Information:
Kinase: CSNK1E (casein kinase 1 epsilon)
Species: Homo sapiens
Database: KEA3, mentha library
Content: binding partners from mentha

Interacting proteins (166):
AARSD1, ACACA, ADAM22, AHCYL1, AHCYL2, ANKRD49, ANKRD6, APC, APP, ARHGAP22, ARHGEF1, ATOH1, AXIN1, BAIAP2, BBS10, BHLHE41, BID, BMAL1, BTBD1, BYSL, CACNG2, CACNG4, CACNG5, CADM4, CAMKK1,
CCDC61, CCNA1, CEP128, CEP131, CEP162, CEP20, CEP290, CEP72, CLOCK, CLTC, CRY1, CRY2, CSNK1A1, CSNK1D, CSNK1E, CSNK2B, CTNNB1, CTNND1, CUL2, DBNDD2, DELEC1, DRICH1, DVL1, DVL2, DVL3,
ELAVL1, ELOB, ENTR1, FAM110A, FAM110B, FAM110C, FAM199X, FARP2, FBP1, FBXW11, FKBPL, FOXP2, FSBP, GAPVD1, GTF3C1, GTSE1, HES1, HMMR, HSP90AB1, HSPA8, JAK3, JUN, KAT7, KIAA0753, KIF2A,
KLHDC3, KLHL42, LDLRAD4, LPIN1, LRRK2, LTBR, MAPK9, MAVS, MCC, MDM2, MICU2, MIER1, MRPL4, MTA2, MTMR4, NCOA3, NR1D2, NTRK1, NXF2B, OCLN, OFD1, PCM1, PCMT1, PDE4DIP, PER1,
PER2, PER3, PNO1, POTEF, PPP1CA, PPP1CC, PPP1R14A, PPP2R5D, PPP2R5E, PPP6R3, PRDX4, PRKAR2A, PRKAR2B, PRKD2, PRMT5, PSMD2, PTBP3, PTPRD, RAD54B, RASAL2, RBX1, REST, RIPK4, RNF43, RORA,
RORC, RP2, RPS4Y2, SACK1B, SACK1D, SACK1H, SAV1, SEC13, SEC16A, SGO2, SMARCD1, SNX22, SNX24, SPICE1, SSMEM1, STK3, STOX2, TAFAZZIN, TAOK1, TEX264, TIAM1, TNFRSF1A, TNS2, TP53, TRA2A,
TRAF3, TRIM3, UBE2S, UNC45A, UQCC1, USP9X, USP9Y, VPS13B, WDR5, WDR90, XPO1, YWHAH, ZMYND8, ZNF227, ZNF618, ZSWIM8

Prompt:
Reply with nothing but the number of lines in the entries that include "mentha".

Answer for this exercise:
2